Von Sternberg [yelling]: “You are not a floorwalker in Shanghai’s Macy's. You are a sinister dope, understand, in a nice way. You are an innocent bush-league Mephisto.”

Mature: “What is a bush-league Mephisto? I don’t get it.”

Von Sternberg [barking]: “I am.”

Von Sternberg in his 1965 autobiography declared that the film “launched Gene Tierney and Victor Mature as stellar attractions. It also contained the superlative talents of Walter Huston, Albert Bassermann and Ona Munson.”

==Reception==
Variety described it as "a rather dull and hazy drama of the Orient." "Victor Mature, as the matter-of-fact Arab despoiler of Tierney’s honor, provides a standout performance. Huston’s abilities are lost in the jumble, while Munson cannot penetrate the mask-like makeup arranged for her characterization."

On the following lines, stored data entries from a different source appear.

Organism: Homo sapiens
Source: Gene Ontology annotations
Aspect: biological process
Evidence codes: IDA direct assay; IMP mutant phenotype; ISS sequence or structural similarity

Genes annotated directly (19):
- DUSP18 (dual specificity phosphatase 18): involved in, IDA PMID:12408986; IDA PMID:12591617
- DUSP21 (dual specificity phosphatase 21): involved in, IDA PMID:12408986
- DUSP3 (dual specificity phosphatase 3): involved in, IDA PMID:11863439; IDA PMID:7876121
- DUSP5 (dual specificity phosphatase 5): involved in, IDA PMID:7961985
- DUSP6 (dual specificity phosphatase 6): involved in, IDA PMID:8670865
- DUSP7 (dual specificity phosphatase 7): involved in, IDA PMID:9788880
- EPM2A (EPM2A glucan phosphatase, laforin): involved in, IMP PMID:11739371
- PTPN1 (protein tyrosine phosphatase non-receptor type 1): involved in, IMP PMID:14966296; IDA PMID:21135139
- PTPN11 (protein tyrosine phosphatase non-receptor type 11): involved in, IDA (has input MVP; happens during response to epidermal growth factor; occurs in fibroblast) PMID:15133037; IMP PMID:17562706
- PTPN12 (protein tyrosine phosphatase non-receptor type 12): involved in, IDA PMID:27134172
- PTPN13 (protein tyrosine phosphatase non-receptor type 13): involved in, IMP PMID:23604317
- PTPN2 (protein tyrosine phosphatase non-receptor type 2): involved in, IMP PMID:11909529; IMP PMID:14966296
- PTPN6 (protein tyrosine phosphatase non-receptor type 6): involved in, IMP PMID:17562706
- PTPN9 (protein tyrosine phosphatase non-receptor type 9): acts upstream of or within, IDA PMID:27655914
- PTPRF (protein tyrosine phosphatase receptor type F): involved in, IMP PMID:23358419
- PTPRJ (protein tyrosine phosphatase receptor type J): involved in, IDA PMID:10821867; IMP PMID:12475979; IDA PMID:12913111; IDA PMID:18348712; 4 more
- PTPRS (protein tyrosine phosphatase receptor type S): involved in, ISS
- PTPRZ1 (protein tyrosine phosphatase receptor type Z1): involved in, ISS
- TNS2 (tensin 2): involved in, IDA PMID:23401856

Further genes annotated to more specific terms (1):
- ACP4 (acid phosphatase 4)

GO term: peptidyl-tyrosine dephosphorylation
The removal of phosphoric residues from peptidyl-O-phospho-tyrosine to form peptidyl-tyrosine.
Identifier: GO:0035335
Parent terms: is a protein dephosphorylation
Child terms with annotated genes: peptidyl-tyrosine dephosphorylation involved in inactivation of protein kinase activity (1)
Phenotype: decreased arsenate reductase activity
Species: Schizosaccharomyces pombe
Database: PomBase single-locus phenotype annotations
Description: A molecular function phenotype in which the observed rate of arsenate reductase activity is decreased.
Identifier: FYPO:0003476
Synonyms: reduced arsenate reductase activity
Parent terms: is a decreased catalytic activity; is a abnormal arsenate reductase activity

Genes whose perturbation gives this phenotype (2):
- sty1 (mitogen-activated protein kinase Sty1): sty1delta (deletion, Substance quantification) PMID:22912829
- cdc2 (cyclin-dependent protein kinase Cdk1/Cdc2): cdc2-3w (amino_acid_mutation, Not assayed or wild type, Substance quantification) PMID:22912829
# Lidocaine (Local Anaesthetic) Metabolism Pathway

Organism: Homo sapiens
Source: SMPDB, Enrichment Map gene sets

Genes (4):
- CYP1A2 (cytochrome P450 family 1 subfamily A member 2)
- CYP3A4 (cytochrome P450 family 3 subfamily A member 4)
- SCN10A (sodium voltage-gated channel alpha subunit 10)
- SCN1B (sodium voltage-gated channel beta subunit 1)

Identifier: SMP0000620
Transcription factor: PAX8 (paired box 8)
Species: Homo sapiens
Database: ChEA3 tissue library, adipose
Content: genes co-expressed with the factor in samples of this tissue

Co-expressed genes (299):
CSPG4P11, CSPG4P10, RP11-100G15.12, SIGLEC11, RP11-231C14.6, PDPK2P, H3P4, BMS1P2, ZC3H10, RP11-23J9.7, OR2A1, GJA9, ZNF839P1, TAS2R12P, CSNK1G1, STPG4, NDP, GUSBP2, RP11-119D9.4, GNRHR, BMS1P4, KRT18P31, RP11-458D21.5, PARGP1, FUT4,
PTCHD3P1, CTD-2547E10.6, H3-7, SPTLC1P1, GBGT1, RP11-574E24.3, LINC00674, CCDC196, OR7E12P, CCDC150P1, RSU1P3, RPS10P14, RRN3P2, AC092798.2, KRT18P7, KCNJ13, SERPINA15P, ENPP7P1, ENPP7P4, EEF1DP7, RPL13P6, RP11-433C9.3, AC092835.2, KRT18P60, RP11-506B6.7,
SMURF2P1, ST3GAL1P1, KCNC2, HMGN2P35, RP11-96L14.7, GHRL, ANOS2P, TIRAP, UPK1A, GPR79P, UBE2Q2P6, RP11-55J15.2, BMS1P22, RP11-885B4.2, RP11-403F21.4, PRSS51, DUXAP9, CH17-270A2.2, RP3-391O22.3, DDN, TMEM238L, RP11-697N18.3, RP1-37E16.12, RP11-613H2.1, RPL23AP53,
RP11-407P15.1, CD99P1, RP11-505K9.4, RP4-614O4.11, RP11-343C2.9, CATSPERZ, RPL23AP64, RP11-403I13.4, BMS1P17, SRP54-AS1, ADAM21, RAB40AL, CEP164P1, RPL23AP11, RP11-404P21.9, RNASE2, ADAM20P1, PFN1P3, AMZ1, OR52H2P, AGAP13P, CYP4A27P, NR2E3, SVIL2P, CSPG4P5,
AC130709.1, ZNF839, RP11-508N22.9, RP11-123K3.4, CYP4A26P, FAM3D, KRT18P12, RP3-454G6.2, RP11-145E5.5, LY6D, MRPL35P3, UGT2B7, CTD-2666L21.1, AC004381.8, SIGLEC22P, RP11-23J9.6, AC005779.2, GLUD1P2, RSU1P2, ZP3RP, APOA4, DEFB109B, SPINK7, GLYCAM1, RP11-343C2.7,
HSFY2, RP11-84A14.6, RP11-74C1.2, STRIP1, RP11-686G8.1, PFN1P4, RP11-403I13.9, UBE2L2, HNRNPA1P7, RP11-330M2.4, ANKRD18CP, RP11-1221G12.2, RP11-848P1.9, SLC39A12, PPP1R2P1, RP11-741G21.1, CTD-2207L17.1, RP3-465N24.5, TRGV1, C3orf85, ARSLP1, AC073464.7, TRIM31, CEACAM20, AF001550.9,
ACMSD, DASS-23B5.1, UGT2B17, FAM25A, RP13-210D15.9, CPLX3, CALML3, KRTAP5-2, AC000095.12, BMS1P7, RP11-15B24.3, HCG22, CLVS2, RP11-307N16.6, OR6F1, RP11-401E9.3, GRM5, RP11-236F9.2, DPPA2P4, ALPI, CDH9, TSPEAR, KCNK4, RP11-303G3.6, AF011889.5,
OR2A42, AC007389.1, LGALS9DP, NUS1P2, EEF1DP2, IFITM4P, OR51K1P, RPS21P4, CA7, CTC-295J13.3, PFN1P6, GLUD1P6, RFPL1, ANTXRLP1, RP11-81A22.5, VPS11, INHCAP, AP005242.1, HMGN2P38, CTD-2285G11.1, RP11-6B6.3, RP11-586K12.13, TDH, LDHAL6B, ZNF705A,
RP11-454P7.3, XX-FW81066F1.2, RIOX1, DDC, ZCCHC12, RP11-193F5.4, PARP4P3, RNASE7, SERTM2, RP11-157L3.6, RP13-210D15.4, RP11-392E22.5, AC129778.2, LCT, RP11-346M5.1, RP11-43F13.1, COX7BP2, AC055876.1, ACKR5, MISFA, RP11-474N8.9, LDC1P, MIPEPP3, SI, RP11-382B18.5,
MICE, DUXAP8, LA16C-60H5.7, TPTE2P5, RPL23AP2, RPL23AP18, CTD-2313N18.7, RP11-119J18.1, RNY4P13, TMEM191C, RP11-672F9.1, RP11-848G14.2, ACSM4, RP5-937E21.8, FSTL5, RPS10P28, CHRM1, SPDYE18, NBPF5P, HMGN2P27, RP11-77K12.5, AC093724.2, RPSAP41, RP11-1223D19.2, PTP4A1P6,
AC016582.2, WASHC2EP, H2BP2, FAM25BP, AC144568.4, RP11-104G3.2, MGAM2, RP11-157F24.1, EVX1, BP-2171C21.2, VMA12, CRNN, ENPP7P3, KDM8, RP11-402G3.5, DEFB109A, RP11-425L10.1, CPSF1P1, KCNQ2, RP11-206L10.8, CCDC192, PDXDC2P, PDE4DIPP4, AC025263.3, AC009120.3,
MT1X, BEND3P3, ZNRF2P2, CKS1BP7, AC006116.20, ANKRD62P1, SYT16, RP11-301M17.1, RP11-506K19.1, AC007272.3, RP11-353N4.5, UBXN8, AC007228.8, RP11-250H24.2, MRPL42P4, BRINP3, RP11-295P9.13, RP11-605P22.1, FAM91A3P, LMAN1L, YTHDF3, RP11-65N13.6, RP3-511B24.5, RP11-402G3.3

Oleg Cassini later said "Both Gene and I were hopeful," about the movie. "A prestigious director, a good cast... perhaps this would lead to other opportunities. But the film was an overwrought turkey destroyed by the critics, who gave Gene her first bad reviews. My costumes were not even mentioned in passing."

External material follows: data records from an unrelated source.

Organism: Homo sapiens
Source: Human Phenotype Ontology gene annotations

Genes with this phenotype in their diseases (1):
- AASS (aminoadipate-semialdehyde synthase): Hyperlysinemia (ORPHA:2203, frequent)

Phenotype: Decreased urine alpha-ketoglutarate concentration
A lower than normal concentration of 2-oxoglutaric acid in the urine.
Identifier: HP:0012403
Synonyms: Decreased urinary 2-oxoglutarate
Parent terms: is a Abnormal urine alpha-ketoglutarate concentration
# regulation of retrograde transport, endosome to Golgi

Organism: Canis lupus familiaris
Source: Gene Ontology annotations
Aspect: biological process
Evidence codes: IEA electronic annotation

Any process that modulates the frequency, rate or extent of retrograde transport, endosome to Golgi.

Genes annotated directly (1):
- LRRK2 (leucine rich repeat kinase 2): involved in, IEA

Further genes annotated to more specific terms (1):
- EIPR1 (EARP complex and GARP complex interacting protein 1)

Identifier: GO:1905279
Synonyms: regulation of retrograde (endosome to Golgi) transport
Parent terms: is a regulation of intracellular transport; is a regulation of vesicle-mediated transport
Regulates: regulates retrograde transport, endosome to Golgi
Child terms with annotated genes: positive regulation of retrograde transport, endosome to Golgi (1)
Phyllotis xanthopygus: curated Gene Ontology annotations
Source: UniProt-GOA
Evidence codes: ISS sequence or structural similarity

mitochondrial inner membrane (cellular component, GO:0005743)
- MT-CYB (Cytochrome b): located in, ISS
Organism: Homo sapiens
Source: Harmonizome dataset GO Biological Process Annotations 2023
Set type: biological process
Association: gene-biological process associations from curated gene annotations
Measurement: association by literature curation

Genes (22):
SIRT1 VSTM2A IL6 APOB PPARG LCP1 ITGB3 PLA2G10 ALKBH7 HILPDA ITGAV IKBKE FTO TNF PTPN2 C3 ZC3H12A CRP PLIN5 NFKBIA FBXW7 NFKB1

Set: regulation of lipid storage
Any process that modulates the rate, frequency or extent of lipid storage. Lipid storage is the accumulation and maintenance in cells or tissues of lipids, compounds soluble in organic solvents but insoluble or sparingly soluble in aqueous solvents. Lipid reserves can be accumulated during early developmental stages for mobilization and utilization at later stages of development. (Gene Ontology, GO_0010883)
Link: http://amigo.geneontology.org/amigo/term/GO_0010883
StemCell_Ahn02_69genes
Homo sapiens, GeneSigDB

Table 1. DC-associated genes identi?ed from subtraction  microarray  and sequence analysis

Tissue: Stem Cell
Study organism: Human
Platform: Custom cDNA Array
Source paper: PMID 12176896, Table11

Genes (41):
- ACTB (actin beta)
- ALOX5AP (arachidonate 5-lipoxygenase activating protein)
- ANXA2 (annexin A2)
- ARHGDIB (Rho GDP dissociation inhibitor beta)
- AURKA (aurora kinase A)
- BCAP31 (B cell receptor associated protein 31)
- BLNK (B cell linker)
- CALM1 (calmodulin 1)
- CASC3 (CASC3 exon junction complex subunit)
- CCL17 (C-C motif chemokine ligand 17)
- CCL2 (C-C motif chemokine ligand 2)
- CD36 (CD36 molecule (CD36 blood group))
- CLEC5A (C-type lectin domain containing 5A)
- CSF2RB (colony stimulating factor 2 receptor subunit beta)
- CSTA (cystatin A)
- CYBB (cytochrome b-245 beta chain)
- CYCS (cytochrome c, somatic)
- DPYSL2 (dihydropyrimidinase like 2)
- ENO1 (enolase 1)
- FCER1A (Fc epsilon receptor Ia)
- FTL (ferritin light chain)
- GABARAP (GABA type A receptor-associated protein)
- HLA-DQA1 (major histocompatibility complex, class II, DQ alpha 1)
- HSP90AB1 (heat shock protein 90 alpha family class B member 1)
- IGSF6 (immunoglobulin superfamily member 6)
- IL2RG (interleukin 2 receptor subunit gamma)
- IRF2BP2 (interferon regulatory factor 2 binding protein 2)
- IRF4 (interferon regulatory factor 4)
- LIPA (lipase A, lysosomal acid type)
- MRC1 (mannose receptor C-type 1)
- MS4A6A (membrane spanning 4-domains A6A)
- MT-CYB (mitochondrially encoded cytochrome b)
- NCSTN (nicastrin)
- PTBP3 (polypyrimidine tract binding protein 3)
- S100B (S100 calcium binding protein B)
- SPP1 (secreted phosphoprotein 1)
- SULF2 (sulfatase 2)
- TGFBI (transforming growth factor beta induced)
- TMSB4X (thymosin beta 4 X-linked)
- TUBA1B (tubulin alpha 1b)
- TUBB (tubulin beta class I)
Organism: Homo sapiens
Source: miEAA, GO Annotations indirect mature

microRNAs (6):
- hsa-miR-193b-3p
- hsa-miR-484
- hsa-miR-615-3p
- hsa-miR-1301-3p
- hsa-miR-19a-3p
- hsa-miR-19b-3p

microRNA set: selenocysteine metabolic process (GO:0016259)
Organism: Homo sapiens
Source: Enrichr library PheWeb 2019
Set type: genes mapped to variants associated with a trait
Resource: http://pheweb.sph.umich.edu/

Genes (29):
CUL4A, TSBP1, BTNL2, HLA-DRA, PCDH17, HTR4, MICB, CUL2, SLC8B1, ADAM29, HLA-DRB1, NR2F1, PCID2, SFSWAP, RASAL1, CWH43, SERPINA1, SAMM50, SLITRK5, SPAG16, NDUFV2, DSEL, HLA-DRB5, PNPLA3, RREB1,
MREG, ADGRL3, ST3GAL5, TIPARP

Gene set: Cirrhosis of liver without mention of alcohol
Smooth Muscle Cell Proliferation
Homo sapiens, miEAA, TAM Function precursor

microRNAs (18):
- hsa-mir-222
- hsa-mir-15b
- hsa-mir-124-1
- hsa-mir-599
- hsa-mir-140
- hsa-mir-10a
- hsa-mir-138-1
- hsa-mir-124-2
- hsa-mir-147b
- hsa-mir-138-2
- hsa-mir-147a
- hsa-mir-27a
- hsa-mir-145
- hsa-mir-100
- hsa-mir-143
- hsa-mir-21
- hsa-mir-124-3
- hsa-mir-4323
GO term: interstrand cross-link repair
Species: Pseudomonas aeruginosa PAO1
Database: Gene Ontology annotations
Description: Removal of a DNA interstrand crosslink (a covalent attachment of DNA bases on opposite strands of the DNA) and restoration of the DNA. DNA interstrand crosslinks occur when both strands of duplex DNA are covalently tethered together (e.g. by an exogenous or endogenous agent), thus preventing the strand unwinding necessary for essential DNA functions such as transcription and replication.
Identifier: GO:0036297
Synonyms: ICL repair
Parent terms: is a DNA repair
Aspect: biological process
Evidence codes: IBA biological aspect of ancestor; IEA electronic annotation

Genes annotated directly (3):
- PA1865 (Fanconi-associated nuclease): involved in, IEA
- PA2844 (hypothetical protein): involved in, IBA
- PA4634 (hypothetical protein): involved in, IBA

In 2005, film critic Dennis Schwartz gave the film a positive review, writing, "Josef von Sternberg's (The Scarlet Empress/The Blue Angel/The Devil is a Woman) last great Hollywood film is based on a 1925 play by John Colton that required over 30 revisions ordered by the Breen Office censors before it was deemed acceptable. In one unreleased censored version, attributed to writer Jules Furthman, the blemished noirish character named Mother Gin Sling is instead named Mother Goddamn and runs a brothel instead of a casino. What remains from all the cuts is the surreal baroque setting--a gesture to the descent of mankind into the bowels of the earth--a casino designed like Dante's Inferno. Despite the forced changes, this is still a delirious masterpiece of decadence and sexual depravity that surrounds itself with Eastern motifs that are meant to mystify rather than enlighten."

== Sources ==
- Sternberg, Josef von. 1988. Fun in a Chinese Laundry. Mercury House, San Francisco, California. (pbk.)